Lender Requirements • Information, Information, Information • (Updated business plan and independent investigating accountant’s report). Can the borrower convince the lenders that the business will be viable post-restructuring. • Additional equity or subordinated debt to go into the Borrower • (consider a rescue rights issue and/or injection of mezzanine finance) • Security and/or additional guarantees • Dividend lock-up • Tighter operating covenants and more stringent reporting covenants • Higher Margin and Fees (even if deferred)
The Bank Syndicate • Consider level of lender consents required for each specific request. Understanding when all lender (as opposed to majority lender) consent is required is key to negotiating with a syndicate. • Borrower may no longer know who its lenders are (watch out for silent sub-participations) • Divergence of objectives among lenders(contrast original lenders looking to recover 100% v. lenders who have bought at a discount in the secondary market who may only need to recover 80% in order to make a profit). • Interaction between Senior and Mezzanine Debt(need to carefully check the intercreditor deed)
The Bank Syndicate (cont.) • Appointment of Steering Committee • How to deal with minority lenders when all lender consent is required. • Debt buy-backs • Yank the Bank – can work against the borrower when a facility is trading below par.

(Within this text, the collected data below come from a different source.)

Organism: Homo sapiens
Source: Enrichr library COMPARTMENTS Curated 2025
Set type: proteins located in a subcellular compartment
Resource: https://compartments.jensenlab.org/Search

Genes (1000):
AADAC, ABCA12, ABCA2, ABCA3, ABCA6, ABCB10, ABCB7, ABCB8, ABCB9, ABCC4, ABCD1, ABHD12, ABHD17A, ABHD6, ABL1, ACAD11, ACBD3, ACER1, ACER2, ACER3, ADRA1A, ADRA1B, AFG1L, AFG3L2, AGPAT3,
AGPAT5, AGPS, AIFM1, AIFM2, ALAS2, ALG11, ALOX5, ALOX5AP, AMFR, AMPH, ANGEL1, ANKLE2, ANPEP, ANTXR1, ANTXR2, AP3S1, APEH, APOL2, APP, APPBP2, APPL1, AQP5, ARAP1, ARCN1, ARF4,
ARF6, ARFGEF1, ARFGEF2, ARFIP1, ARFIP2, ARHGAP10, ARHGAP21, ARHGAP26, ARL6, ARL8A, ARMC12, ARMH3, ARV1, ASAP1, ASAP2, ASPNAT, ATAD1, ATAD3A, ATG16L1, ATG9A, ATL2, ATL3, ATP13A3, ATP1B4, ATP5F1A,
ATP5MC3, ATP5MG, ATP5PD, ATP5PO, ATP6V0D1, ATP6V0D2, ATP6V1A, ATP6V1B2, ATP8B4, ATP9A, ATPSCKMT, ATRAID, AUP1, AZU1, B4GALNT2, B4GALT4, B4GALT6, BACE2, BAD, BAIAP2L2, BAIAP3, BAK1, BAX, BBS4, BBS5,
BBS7, BCL2L1, BID, BNIP3, BSCL2, C2CD5, C3AR1, CA4, CABP1, CABP7, CACNG2, CACNG8, CALN1, CALU, CALY, CAMLG, CASC3, CASD1, CAV2, CBX3, CCDC136, CCDC47, CCDC51, CCND2, CD109,
CD1E, CD274, CD3D, CDIP1, CDK5RAP3, CENPV, CEP131, CEPT1, CERS2, CERS3, CHCHD10, CHCHD6, CHEK2, CHMP2B, CHST10, CHST14, CHST7, CHSY3, CKMT1B, CLCC1, CLCN4, CLEC4D, CLEC4E, CLIP3, CLN5,
CLPTM1L, CLPX, CLSTN3, CLU, CNEP1R1, CNIH3, COA1, COA3, COA8, COG1, COG5, COQ10B, COQ2, COQ4, COQ5, CORO1C, COX11, COX16, COX18, COX20, COX6A2, COX7A1, CP, CPT1A, CRACR2A,
CREB3L4, CSPG5, CTDNEP1, CTNS, CXCR1, CYP11A1, CYP2A6, CYP2A7, CYP2C18, CYP4F2, CYP4F22, CYP4V2, CYP4Z1, CYP7A1, CYTH3, DAGLA, DAGLB, DBH, DCSTAMP, DCTN5, DDRGK1, DENND4C, DEPDC5, DEPTOR, DERL2,
DERL3, DGAT2, DHRS7, DHRS9, DHX37, DIPK2A, DISP3, DMAC1, DMTN, DNAJC16, DNAJC18, DNAJC30, DOLK, DPY19L3, DRD5, DTL, DUSP2, DUX4, DYNC1LI1, ECSIT, EEA1, EGF, EGFR, EHD2, EHD4,
EIF2AK3, ELOVL4, EMC1, EMC10, EMC2, EMC3, EMC4, EMC6, EMC7, ENO1, ENPEP, ENTPD2, ENTREP1, EPC1, EPHA4, EPHB1, ERAL1, ERBB2, ERGIC2, ERLIN1, ERLIN2, ERP44, ESYT1, ESYT2, ESYT3,
ETFDH, EXD2, EXOG, FABP5, FADS2, FAIM2, FAM20C, FAM8A1, FAR1, FAR2, FATE1, FBXL4, FCER1G, FCGR2A, FCMR, FFAR4, FICD, FIS1, FKRP, FKTN, FLCN, FLVCR2, FMO5, FNIP1, FOXO3,
FOXRED1, FRMPD3, FUNDC1, FUT6, FUT9, FZD7, G6PC1, G6PC3, GABARAP, GABRA2, GALNT1, GALNT10, GATA6, GATM, GBA1, GBP1, GCC2, GCHFR, GDNF, GHITM, GJA1, GLIPR1, GLIPR2, GNAQ, GNAS,
GNPTAB, GOLGA3, GOLGA7, GOLPH3L, GORASP2, GPAM, GPAT3, GPR108, GPR137, GPR137B, GPR137C, GPR143, GPR155, GPR88, GPRC5C, GPSM1, GRAMD1A, GRAMD1B, GRAMD2A, GRIA2, GRIA4, GRIN2C, GRIN2D, GRINA, GRK2,
GRK7, GRM6, GRN, GTF3C3, HACE1, HACL2, HADHB, HAS2, HAX1, HERPUD1, HHIP, HID1, HIP1, HIP1R, HLA-DMA, HLA-DMB, HOOK2, HPN, HPS6, HPSE, HS3ST3A1, HSD11B1, HSD17B12, HSD17B2, HSD17B7,
HSD3B7, HSP90B1, HSPA9, HTRA2, IFI27L2, IFI6, IFITM1, IFITM2, IFITM3, IKBIP, IL15RA, IL17RD, IL7R, INSR, IQGAP1, ITFG2, ITM2B, ITM2C, ITPRIP, IYD, JMY, KCNH1, KCNK12, KCNK16, KCNK6,
KDELR2, KDELR3, KIF1B, KIR2DL4, KLHDC2, KLHL12, KLHL41, KPNB1, KREMEN2, KRTCAP2, L2HGDH, LALBA, LAMTOR1, LAPTM4A, LAPTM4B, LAPTM5, LARGE1, LDAF1, LDHD, LEMD2, LETM1, LGR5, LITAF, LMBR1, LMBR1L,
LMBRD1, LNPK, LPCAT1, LPCAT2, LPCAT3, LRPPRC, LRRC59, LRRC8A, LRRC8E, LRRK2, LTC4S, LY96, LYPLA1, LYRM7, LYSMD3, LZTR1, MAJIN, MALL, MANEA, MAP4K2, MAPK8IP1, MAPKAP1, MARCHF2, MARCHF5, MBLAC2,
MBOAT2, MCM3AP, MCOLN1, MCU, MCUB, MCUR1, MEAK7, MFF, MFN1, MFSD1, MFSD8, MGAT4A, MGAT5, MGLL, MIA3, MICAL1, MICALL1, MICU1, MICU2, MIEF2, MIMS2, MINDY4, MIOS, MITD1, MITF,
MIURF, MMD2, MMGT1, MON2, MPC1L, MPDU1, MPV17L2, MRC1, MREG, MRPL10, MRPL13, MRPL16, MRPL17, MRPL3, MRPL33, MRPL4, MRPL49, MRPL58, MRPS17, MRPS18C, MRPS35, MRPS5, MS4A3, MSTO1, MTCH2,
MTERF3, MTFP1, MTG1, MTG2, MTMR4, MTOR, MUL1, MYO19, MYO1B, MYO5B, MYO7A, MYOC, MYORG, MYRF, NAA60, NANOS3, NAT8, NCALD, NCF4, NCKAP1L, NCLN, NCOA3, NCSTN, NDRG1, NDUFA7,
NDUFA9, NDUFAF2, NDUFAF3, NDUFAF6, NDUFB10, NDUFB11, NDUFB8, NDUFC2, NDUFS3, NDUFS4, NECAB3, NEU3, NEU4, NGRN, NHLRC1, NIPSNAP2, NKG7, NME3, NME6, NMNAT2, NNT, NOMO2, NOTCH3, NOX4, NPC1,
NPLOC4, NPRL3, NR3C2, NUDT9, NUP107, NUP205, NUP35, NUP93, NUP98, NUS1, OCA2, OMA1, OR51E2, OSBP, OTOF, OTULINL, OXA1L, P2RX4, PACSIN2, PANX3, PAQR4, PCSK7, PCSK9, PCYT1A, PDCD6,
PDE2A, PDZD8, PECR, PEDS1, PEF1, PEX10, PEX11A, PEX11B, PEX11G, PEX12, PEX13, PEX14, PEX16, PEX19, PEX26, PEX3, PEX6, PGAP1, PGAP2, PGAP3, PGAP4, PHB1, PHB2, PI4K2B, PI4KB,
PIGB, PIGBOS1, PIGF, PIGL, PIGT, PIGV, PIGX, PIGY, PIP4P2, PIP5K1C, PKD1L1, PKN1, PKP1, PLA2G4B, PLA2G4C, PLD3, PLD6, PLEKHN1, PLOD2, PLPP3, PLPP6, PLPP7, PMEL, PMEPA1, PML,
PMPCA, PNKD, POMGNT1, POMT1, PON3, PRCD, PRICKLE1, PRODH2, PSEN2, PTRH2, PXMP2, PXMP4, PYCARD, QSOX1, RAB10, RAB11FIP1, RAB11FIP4, RAB11FIP5, RAB15, RAB17, RAB24, RAB32, RAB33B, RAB38, RAB6B,
RAB8A, RANBP2, RAP1GAP, RAP2A, RASGRF2, RASGRP1, RASSF9, RCC1L, RCE1, RDH11, RDH13, RDH5, REP15, RER1, RET, RETREG1, RFFL, RFT1, RHBDF1, RHEB, RHOB, RHOC, RHOF, RHOT1, RHOT2,
RIC3, RINT1, RIPOR1, RMC1, RMDN3, RND3, RNF103-CHMP3, RNF125, RNF139, RNF144B, RNF186, RNF26, RNF43, ROMO1, RPE65, RPN1, RPS27A, RPS3, RPS6KB1, RPTOR, RRAGA, RRAGC, RSAD2, RTN1, RTN3,
RTN4, RTN4IP1, RUBCNL, SARAF, SC5D, SCAMP2, SCAMP5, SCAP, SCD, SCD5, SCNN1A, SCO1, SCO2, SCRN1, SCYL1, SDHA, SDHD, SDR16C5, SEC23A, SEC24D, SEH1L, SELENOK, SELENON, SELENOP, SEMA4C,
SEPHS1, SERPINA5, SFXN1, SGK1, SGSM1, SH3BP5, SH3GLB1, SHMT2, SIDT2, SIK2, SIRT1, SLA2, SLC15A4, SLC16A11, SLC17A3, SLC17A5, SLC17A6, SLC22A14, SLC22A17, SLC22A4, SLC25A12, SLC25A13, SLC25A17, SLC25A22, SLC25A26,
SLC25A33, SLC25A39, SLC25A4, SLC25A46, SLC25A51, SLC26A11, SLC26A9, SLC27A2, SLC27A4, SLC27A5, SLC2A6, SLC30A1, SLC30A10, SLC30A5, SLC30A6, SLC30A9, SLC31A1, SLC31A2, SLC35A2, SLC35A3, SLC35A4, SLC35A5, SLC35C1, SLC35D2, SLC35F1,
SLC35F6, SLC35G1, SLC35G2, SLC37A1, SLC37A2, SLC37A3, SLC37A4, SLC38A7, SLC38A9, SLC39A14, SLC39A4, SLC39A7, SLC39A8, SLC39A9, SLC41A3, SLC44A1, SLC45A2, SLC49A4, SLC51A, SLC5A7, SLC66A1, SLC6A4, SLC9A3, SLC9A5, SLC9A8,
SLCO1B1, SMAD1, SMAD3, SMDT1, SMIM20, SMIM26, SMIM30, SNF8, SNX1, SNX10, SNX16, SNX17, SNX2, SNX3, SNX33, SNX4, SNX5, SNX6, SNX8, SNX9, SOAT2, SORT1, SPAAR, SPACA3, SPACA4,
SPAG9, SPARC, SPART, SPAST, SPATA18, SPATA19, SPHK1, SPINK5, SPPL2B, SPPL3, SPTBN5, SPTSSA, SQLE, SRC, SRD5A3, SRI, SSR2, SSR3, SSR4, ST3GAL2, ST6GAL1, ST6GALNAC1, ST8SIA2, STARD13, STEAP2,
STIM1, STIMATE, STK26, STOM, STOML2, STT3B, STX18, SUN5, SYBU, SYNJ2BP, SZT2, TBC1D5, TBC1D7, TBL2, TBXAS1, TECPR1, TECR, TFE3, TFEB, TIGAR, TIMM29, TIMM44, TIMM50, TM4SF20, TM4SF5,
TM6SF2, TMBIM4, TMBIM6, TMC8, TMCO1, TMED3, TMEM106B, TMEM11, TMEM115, TMEM126A, TMEM147, TMEM14A, TMEM150C, TMEM160, TMEM163, TMEM168, TMEM170A, TMEM174, TMEM175, TMEM177, TMEM178A, TMEM18, TMEM184A, TMEM192, TMEM208,
TMEM223, TMEM238L, TMEM242, TMEM260, TMEM33, TMEM39A, TMEM41B, TMEM63B, TMEM65, TMEM67, TMEM68, TMEM70, TMEM79, TMEM86A, TMEM87A, TMEM9, TMEM94, TMEM97, TMEM9B, TMF1, TMPO, TMPRSS3, TMTC2, TMX1, TMX2,
TMX3, TNFRSF1A, TOMM34, TOR1AIP2, TPCN2, TPST1, TRABD, TRABD2A, TRABD2B, TRAM1, TRAP1, TREX1, TRIM13, TRIM27, TRIM37, TRIP11, TSC1, TSC2, TSPAN32, TSPO2, TTC19, TXLNG, TXNL4A, TYMS, TYR,
TYRO3, UBA5, UBE2Z, UBXN1, UBXN6, UBXN7, UBXN8, UFD1, UGCG, UGT1A1, UGT1A6, UGT2B28, UGT2B7, UGT3A1, UQCC1, UQCC3, UQCC5, UQCRC2, UQCRFS1, USP17L2, USP19, VAMP8, VAPB, VASN, VDAC1,
VKORC1L1, VMA12, VMA22, VOPP1, VPS13A, VPS25, VPS26A, VPS28, VPS33A, VPS35, VPS36, VPS37B, VPS37C, VPS41, VPS4B, VPS51, VPS54, VRK2, WASHC2A, WDFY3, WDR11, WDR41, WDR81, WDR83OS, WDR91,
WHAMM, WNT1, WNT3A, WNT4, WNT5A, WNT7A, WTAP, XBP1, XK, XXYLT1, XYLT1, YME1L1, ZDHHC1, ZDHHC11, ZDHHC17, ZDHHC19, ZDHHC5, ZFYVE1, ZFYVE28, ZFYVE9, ZNF260, ZNF354C, ZNF547, ZNRF2, ZNRF4

Set: ORGANELLE MEMBRANE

General Issues • Financial Assistance (still relevant?): • Prohibition repealed in relation to a private company giving financial assistance for the purpose of the acquisition of shares in itself or another private company (still applies in relation to public companies) • Despite repeal, proper consideration still required when giving financial assistance • If there is any doubt as to a company’s solvency, the directors will need to consider the interests of the company’s creditors, and the company should not give financial assistance. • Directors should consider the cash flow and net asset position of the company to ensure there are no solvency issues. Although there is no longer a strict requirement for a company to have positive net assets in order to give financial assistance, the existence of net assets is still relevant to the question of the company’s solvency.
General Issues (cont.) • Set-aside of security • Security can be set aside where it is a transaction at an undervalue (e.g. security taken but no new monies advances) (section 238, IA 1986). • The security must have been created in the two years before the winding up or administration and must have been made when the company was insolvent or resulted in the company's insolvency. • Security can also be set aside where it is a preference transaction (this is where a company intentionally benefits a creditor, surety or guarantor by enhancing its position in the event that the company becomes insolvent) (section 239, IA 1986). Relevant time period here is six months. • A transaction is only a preference if the company is influenced by a desire to put the preferred person in a better position on winding up. • Granting security to try and prolong the life of the company and ensure its survival is probably not a preference (Re MC Bacon Limited [1990] BCC 78) .
General Issues (cont.) • Change of control • where fresh equity injection or debt for equity swap results in a change of control • target debt facilities and key contracts • Listing Rules and Takeover Code issues
Key Points to Take Away • Borrowers need to take early advice (particularly with regard to wrongful trading and general insolvency concerns). • Borrowers need to engage with their lenders but must talk to their advisers first.